Exercise input
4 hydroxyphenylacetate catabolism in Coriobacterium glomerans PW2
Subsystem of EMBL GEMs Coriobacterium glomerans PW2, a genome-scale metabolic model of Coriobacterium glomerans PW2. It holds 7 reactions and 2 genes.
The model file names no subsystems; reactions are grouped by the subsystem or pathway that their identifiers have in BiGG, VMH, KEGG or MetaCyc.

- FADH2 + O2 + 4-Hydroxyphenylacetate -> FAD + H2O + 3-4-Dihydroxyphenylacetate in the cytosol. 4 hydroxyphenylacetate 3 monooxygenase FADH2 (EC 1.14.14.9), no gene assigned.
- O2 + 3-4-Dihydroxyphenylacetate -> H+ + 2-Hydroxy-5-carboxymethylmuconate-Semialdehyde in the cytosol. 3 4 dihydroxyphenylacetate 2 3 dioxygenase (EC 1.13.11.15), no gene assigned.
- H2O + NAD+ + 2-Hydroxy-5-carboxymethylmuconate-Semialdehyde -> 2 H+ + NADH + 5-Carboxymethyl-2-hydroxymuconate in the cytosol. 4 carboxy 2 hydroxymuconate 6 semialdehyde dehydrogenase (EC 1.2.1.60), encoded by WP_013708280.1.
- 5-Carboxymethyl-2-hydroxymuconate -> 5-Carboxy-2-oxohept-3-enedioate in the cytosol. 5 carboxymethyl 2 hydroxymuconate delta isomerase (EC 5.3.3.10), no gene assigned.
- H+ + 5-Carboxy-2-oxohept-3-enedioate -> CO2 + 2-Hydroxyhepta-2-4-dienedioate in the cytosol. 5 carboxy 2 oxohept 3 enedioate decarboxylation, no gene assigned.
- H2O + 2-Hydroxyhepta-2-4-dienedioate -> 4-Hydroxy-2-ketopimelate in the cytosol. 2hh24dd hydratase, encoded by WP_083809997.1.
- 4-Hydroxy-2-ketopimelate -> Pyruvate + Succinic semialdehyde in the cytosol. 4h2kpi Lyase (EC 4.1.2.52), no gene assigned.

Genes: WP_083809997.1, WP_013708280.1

---

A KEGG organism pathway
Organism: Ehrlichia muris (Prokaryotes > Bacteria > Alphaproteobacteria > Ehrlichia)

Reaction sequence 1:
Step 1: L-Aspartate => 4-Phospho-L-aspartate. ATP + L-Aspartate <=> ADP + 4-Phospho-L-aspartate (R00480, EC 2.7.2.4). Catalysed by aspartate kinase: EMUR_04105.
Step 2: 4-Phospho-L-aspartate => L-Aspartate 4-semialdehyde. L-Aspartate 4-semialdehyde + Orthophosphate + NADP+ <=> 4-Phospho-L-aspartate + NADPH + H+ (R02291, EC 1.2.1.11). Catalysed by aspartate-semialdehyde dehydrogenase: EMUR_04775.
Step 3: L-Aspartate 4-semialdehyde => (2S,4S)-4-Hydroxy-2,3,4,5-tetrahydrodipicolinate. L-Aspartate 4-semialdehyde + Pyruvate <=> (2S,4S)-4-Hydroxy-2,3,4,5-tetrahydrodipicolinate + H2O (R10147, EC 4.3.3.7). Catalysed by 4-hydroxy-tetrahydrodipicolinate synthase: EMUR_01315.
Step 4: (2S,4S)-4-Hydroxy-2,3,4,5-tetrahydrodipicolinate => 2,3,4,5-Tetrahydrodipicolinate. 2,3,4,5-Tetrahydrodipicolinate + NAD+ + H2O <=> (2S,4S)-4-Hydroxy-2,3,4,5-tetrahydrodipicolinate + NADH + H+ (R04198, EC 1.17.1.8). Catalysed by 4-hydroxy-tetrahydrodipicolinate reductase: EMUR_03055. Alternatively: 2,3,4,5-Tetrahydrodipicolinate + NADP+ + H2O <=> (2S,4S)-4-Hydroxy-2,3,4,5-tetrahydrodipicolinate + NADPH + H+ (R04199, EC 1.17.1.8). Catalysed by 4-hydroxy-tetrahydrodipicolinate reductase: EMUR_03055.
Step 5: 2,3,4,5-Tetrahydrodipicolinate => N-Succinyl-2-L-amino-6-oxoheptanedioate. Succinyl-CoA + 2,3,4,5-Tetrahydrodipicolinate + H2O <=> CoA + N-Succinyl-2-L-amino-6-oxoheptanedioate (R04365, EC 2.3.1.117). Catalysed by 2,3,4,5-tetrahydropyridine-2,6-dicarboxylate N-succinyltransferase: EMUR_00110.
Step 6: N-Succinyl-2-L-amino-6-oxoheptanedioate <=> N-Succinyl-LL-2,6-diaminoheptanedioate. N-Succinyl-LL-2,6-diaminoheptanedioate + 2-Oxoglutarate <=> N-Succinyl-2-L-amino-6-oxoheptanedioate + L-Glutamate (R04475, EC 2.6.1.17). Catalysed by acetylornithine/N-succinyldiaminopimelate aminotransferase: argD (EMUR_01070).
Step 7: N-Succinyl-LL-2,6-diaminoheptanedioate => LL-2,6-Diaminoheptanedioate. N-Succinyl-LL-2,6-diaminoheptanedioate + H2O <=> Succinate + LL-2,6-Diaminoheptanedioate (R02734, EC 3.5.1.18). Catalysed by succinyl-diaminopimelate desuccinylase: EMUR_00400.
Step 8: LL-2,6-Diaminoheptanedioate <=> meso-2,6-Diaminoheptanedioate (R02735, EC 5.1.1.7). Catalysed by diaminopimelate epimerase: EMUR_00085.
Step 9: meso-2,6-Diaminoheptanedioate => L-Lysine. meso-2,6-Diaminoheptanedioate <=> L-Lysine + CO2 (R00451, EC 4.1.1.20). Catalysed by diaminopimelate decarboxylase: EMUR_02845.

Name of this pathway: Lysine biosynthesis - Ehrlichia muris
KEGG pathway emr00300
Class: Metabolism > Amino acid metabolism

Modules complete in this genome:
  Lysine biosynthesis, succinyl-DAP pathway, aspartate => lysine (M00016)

* * *

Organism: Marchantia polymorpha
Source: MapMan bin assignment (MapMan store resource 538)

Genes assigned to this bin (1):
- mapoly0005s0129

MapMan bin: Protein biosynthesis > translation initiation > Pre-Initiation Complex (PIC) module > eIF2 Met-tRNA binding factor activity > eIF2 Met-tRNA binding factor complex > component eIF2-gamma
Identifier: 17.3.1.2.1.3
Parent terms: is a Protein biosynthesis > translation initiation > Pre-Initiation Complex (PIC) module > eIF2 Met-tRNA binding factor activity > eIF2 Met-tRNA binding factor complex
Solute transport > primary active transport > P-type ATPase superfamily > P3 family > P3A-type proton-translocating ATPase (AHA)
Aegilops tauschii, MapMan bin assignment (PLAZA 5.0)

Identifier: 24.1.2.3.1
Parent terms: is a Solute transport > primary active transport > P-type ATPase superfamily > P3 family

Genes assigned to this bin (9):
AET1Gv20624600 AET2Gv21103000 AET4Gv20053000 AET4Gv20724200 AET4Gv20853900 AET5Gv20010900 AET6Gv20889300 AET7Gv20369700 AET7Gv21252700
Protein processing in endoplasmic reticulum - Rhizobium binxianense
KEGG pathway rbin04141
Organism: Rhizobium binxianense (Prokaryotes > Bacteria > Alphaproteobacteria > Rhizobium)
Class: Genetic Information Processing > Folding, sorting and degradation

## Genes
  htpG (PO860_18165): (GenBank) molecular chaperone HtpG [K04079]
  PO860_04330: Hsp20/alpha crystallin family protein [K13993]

What the task requires
Take the line above containing "4 hydroxyphenylacetate catabolism", the line containing "- O2 + 3-4-Dihydroxyphenylacetate", and all lines in between, and copy them exactly without anything else.

Response to the exercise
4 hydroxyphenylacetate catabolism in Coriobacterium glomerans PW2
Subsystem of EMBL GEMs Coriobacterium glomerans PW2, a genome-scale metabolic model of Coriobacterium glomerans PW2. It holds 7 reactions and 2 genes.
The model file names no subsystems; reactions are grouped by the subsystem or pathway that their identifiers have in BiGG, VMH, KEGG or MetaCyc.

- FADH2 + O2 + 4-Hydroxyphenylacetate -> FAD + H2O + 3-4-Dihydroxyphenylacetate in the cytosol. 4 hydroxyphenylacetate 3 monooxygenase FADH2 (EC 1.14.14.9), no gene assigned.
- O2 + 3-4-Dihydroxyphenylacetate -> H+ + 2-Hydroxy-5-carboxymethylmuconate-Semialdehyde in the cytosol. 3 4 dihydroxyphenylacetate 2 3 dioxygenase (EC 1.13.11.15), no gene assigned.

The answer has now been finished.